▶ **PROBLEM DESCRIPTION**
Show each line of the entries below in which the word "Diphosphate" appears.

▶ **Records excerpted from a collection**
'''

## Molybdenum cofactor biosynthesis, GTP => molybdenum cofactor (module M00880, partly present)
(1) GTP <=> (8S)-3',8-Cyclo-7,8-dihydroguanosine 5'-triphosphate. GTP + S-Adenosyl-L-methionine + Reduced acceptor <=> (8S)-3',8-Cyclo-7,8-dihydroguanosine 5'-triphosphate + 5'-Deoxyadenosine + L-Methionine + Acceptor (R09394, EC 4.1.99.22). Catalysed by GTP 3',8-cyclase: 109840974.
(2) (8S)-3',8-Cyclo-7,8-dihydroguanosine 5'-triphosphate <=> Precursor Z. (8S)-3',8-Cyclo-7,8-dihydroguanosine 5'-triphosphate + H2O <=> Precursor Z + Diphosphate (R11372, EC 4.6.1.17). Catalysed by cyclic pyranopterin monophosphate synthase: 109842803.
(3) Precursor Z <=> Molybdopterin. Reaction R09395. No gene of this genome is placed on this step.
(4) Molybdopterin <=> Adenylated molybdopterin. ATP + Molybdopterin <=> Diphosphate + Adenylated molybdopterin (R09726, EC 2.7.7.75). Catalysed by gephyrin: 109838838.
(5) Adenylated molybdopterin <=> Molybdoenzyme molybdenum cofactor. Adenylated molybdopterin + Molybdate <=> Molybdoenzyme molybdenum cofactor + AMP + H2O (R09735, EC 2.10.1.1). Catalysed by gephyrin: 109838838.

## Mugineic acid biosynthesis, methionine => 3-epihydroxymugineic acid (module M00953, partly present)
(1) L-Methionine <=> S-Adenosyl-L-methionine. Reaction R00177 (109831931, 109848425), as in step 1 of module M00034.
(2) S-Adenosyl-L-methionine <=> Nicotianamine. 3 S-Adenosyl-L-methionine <=> 3 5'-Methylthioadenosine + Nicotianamine (R00075, EC 2.5.1.43). Catalysed by nicotianamine synthase: 109835915, 109842924, 109850903.
(3) Nicotianamine <=> 3''-Deamino-3''-oxonicotianamine. Reaction R07277. No gene of this genome is placed on this step.
(4) 3''-Deamino-3''-oxonicotianamine <=> 2'-Deoxymugineic acid. 2'-Deoxymugineic acid + NAD+ <=> 3''-Deamino-3''-oxonicotianamine + NADH + H+ (R07141, EC 1.1.1.285). Catalysed by 3''-deamino-3''-oxonicotianamine reductase: 109820271, 109822106, 109822307, 109834836. Alternatively: 2'-Deoxymugineic acid + NADP+ <=> 3''-Deamino-3''-oxonicotianamine + NADPH + H+ (R07142, EC 1.1.1.285). Catalysed by 3''-deamino-3''-oxonicotianamine reductase: 109820271, 109822106, 109822307, 109834836.
(5) 2'-Deoxymugineic acid <=> Mugineic acid. Reaction R07185. No gene of this genome is placed on this step.
(6) Mugineic acid <=> 3-Epihydroxymugineic acid. Reaction R07186. No gene of this genome is placed on this step.
(7) From the product of step 4: 2'-Deoxymugineic acid <=> 3-Epihydroxy-2'-deoxymugineic acid. Reaction R07187. No gene of this genome is placed on this step.
(8) 3-Epihydroxy-2'-deoxymugineic acid <=> 3-Epihydroxymugineic acid. Reaction R12826. No gene of this genome is placed on this step.

## Pantothenate biosynthesis, 2-oxoisovalerate/spermine => pantothenate (module M00913, partly present)
(1) 3-Methyl-2-oxobutanoic acid <=> 2-Dehydropantoate. Reaction R01226 (109823555, 109835158), as in step 2 of module M00119.
(2) 2-Dehydropantoate <=> (R)-Pantoate. Reaction R02472. No gene of this genome is placed on this step.
(3) New starting compound: Spermine <=> 3-Aminopropanal. Spermine + Oxygen + H2O <=> Spermidine + 3-Aminopropanal + Hydrogen peroxide (R09076, EC 1.5.3.16, 1.5.3.17). Catalysed by polyamine oxidase: 109819841, 109820991; polyamine oxidase: 109827207, 109845387.
(4) 3-Aminopropanal <=> beta-Alanine. 3-Aminopropanal + NAD+ + H2O <=> beta-Alanine + NADH + H+ (R00904, EC 1.2.1.3). Catalysed by aldehyde dehydrogenase (NAD+): 109823674, 109830308, 109830441, 109839548, 109839572, 109840303, 109840712; aldehyde dehydrogenase family 7 member A1: 109845011.
(5) (R)-Pantoate + beta-Alanine <=> Pantothenate. Reaction R02473 (109838239), as in step 5 of module M00119.

## Phenylalanine biosynthesis, chorismate => phenylpyruvate => phenylalanine (module M00024, partly present)
(1) Chorismate <=> Prephenate. Reaction R01715 (109822755, 109841241, 109842039, 109845575, 109848982), as in step 1 of module M00910.
(2) Prephenate <=> Phenylpyruvate. Prephenate <=> Phenylpyruvate + H2O + CO2 (R01373, EC 4.2.1.51, 4.2.1.91). Catalysed by arogenate/prephenate dehydratase: 109830906, 109833495, 109840623, 109844032, 109844033, 109850743.
(3) Phenylpyruvate <=> L-Phenylalanine. L-Phenylalanine + 2-Oxoglutarate <=> Phenylpyruvate + L-Glutamate (R00694, EC 2.6.1.1, 2.6.1.5, 2.6.1.9). Catalysed by aspartate aminotransferase, chloroplastic: 109819422; tyrosine aminotransferase: 109822122, 109823294, 109829210, 109829667, 109840566, 109840572; histidinol-phosphate aminotransferase: 109819916, 109821861; aspartate aminotransferase, cytoplasmic: 109839903, 109848335; aspartate aminotransferase, mitochondrial: 109823837; bifunctional aspartate aminotransferase and glutamate/aspartate-prephenate aminotransferase: 109838859, 109839520.

## Methionine degradation (module M00035, partly present)
(1) L-Methionine <=> S-Adenosyl-L-methionine. Reaction R00177 (109831931, 109848425), as in step 1 of module M00034.
(2) S-Adenosyl-L-methionine <=> S-Adenosyl-L-homocysteine. S-Adenosyl-L-methionine + DNA cytosine <=> S-Adenosyl-L-homocysteine + 5-Methylcytosine in DNA (R04858, EC 2.1.1.37). Catalysed by DNA (cytosine-5)-methyltransferase 1: 109824220, 109828908, 109841697, 109844970, 109848051.
(3) S-Adenosyl-L-homocysteine <=> L-Homocysteine. S-Adenosyl-L-homocysteine + H2O <=> Adenosine + L-Homocysteine (R00192, EC 3.13.2.1). Catalysed by adenosylhomocysteinase: 109824538.
(4) L-Serine + L-Homocysteine <=> L-Cystathionine. Reaction R01290. No gene of this genome is placed on this step.

## Inositol phosphate metabolism, PI=> PIP2 => Ins(1,4,5)P3 => Ins(1,3,4,5)P4 (module M00130, partly present)
(1) 1-Phosphatidyl-D-myo-inositol <=> 1-Phosphatidyl-1D-myo-inositol 4-phosphate. ATP + 1-Phosphatidyl-D-myo-inositol <=> ADP + 1-Phosphatidyl-1D-myo-inositol 4-phosphate (R03361, EC 2.7.1.67). Catalysed by phosphatidylinositol 4-kinase A: 109833816; phosphatidylinositol 4-kinase B: 109824189.
(2) 1-Phosphatidyl-1D-myo-inositol 4-phosphate <=> 1-Phosphatidyl-D-myo-inositol 4,5-bisphosphate. ATP + 1-Phosphatidyl-1D-myo-inositol 4-phosphate <=> ADP + 1-Phosphatidyl-D-myo-inositol 4,5-bisphosphate (R03469, EC 2.7.1.68). Catalysed by 1-phosphatidylinositol-4-phosphate 5-kinase: 109824929, 109831628, 109833679, 109836528, 109847167, 109847932, 109850382, 109850651.
(3) 1-Phosphatidyl-D-myo-inositol 4,5-bisphosphate <=> D-myo-Inositol 1,4,5-trisphosphate. 1-Phosphatidyl-D-myo-inositol 4,5-bisphosphate + H2O <=> D-myo-Inositol 1,4,5-trisphosphate + 1,2-Diacyl-sn-glycerol (R03435, EC 3.1.4.11). Catalysed by phosphatidylinositol phospholipase C, delta: 109821906, 109843208, 109847451, 109849041, 109849042, 109850451.
(4) D-myo-Inositol 1,4,5-trisphosphate <=> 1D-myo-Inositol 1,3,4,5-tetrakisphosphate. Reaction R03433. No gene of this genome is placed on this step.

## Galactose degradation, Leloir pathway, galactose => alpha-D-glucose-1P (module M00632, partly present)
(1) D-Galactose <=> alpha-D-Galactose (R10619, EC 5.1.3.3). Catalysed by aldose 1-epimerase: 109836576, 109849362, 109849834, 109851560.
(2) alpha-D-Galactose <=> alpha-D-Galactose 1-phosphate. Reaction R01092. No gene of this genome is placed on this step.
(3) alpha-D-Galactose 1-phosphate + UDP-glucose <=> UDP-alpha-D-galactose + D-Glucose 1-phosphate. UDP-glucose + alpha-D-Galactose 1-phosphate <=> D-Glucose 1-phosphate + UDP-alpha-D-galactose (R00955, EC 2.7.7.12). Catalysed by UDPglucose--hexose-1-phosphate uridylyltransferase: 109848170.
(4) UDP-alpha-D-galactose <=> UDP-glucose. UDP-glucose <=> UDP-alpha-D-galactose (R00291, EC 5.1.3.2). Catalysed by UDP-glucose 4-epimerase: 109839581, 109851317, 109851483.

'''

▶ **THE ANSWER**
(2) (8S)-3',8-Cyclo-7,8-dihydroguanosine 5'-triphosphate <=> Precursor Z. (8S)-3',8-Cyclo-7,8-dihydroguanosine 5'-triphosphate + H2O <=> Precursor Z + Diphosphate (R11372, EC 4.6.1.17). Catalysed by cyclic pyranopterin monophosphate synthase: 109842803.
(4) Molybdopterin <=> Adenylated molybdopterin. ATP + Molybdopterin <=> Diphosphate + Adenylated molybdopterin (R09726, EC 2.7.7.75). Catalysed by gephyrin: 109838838.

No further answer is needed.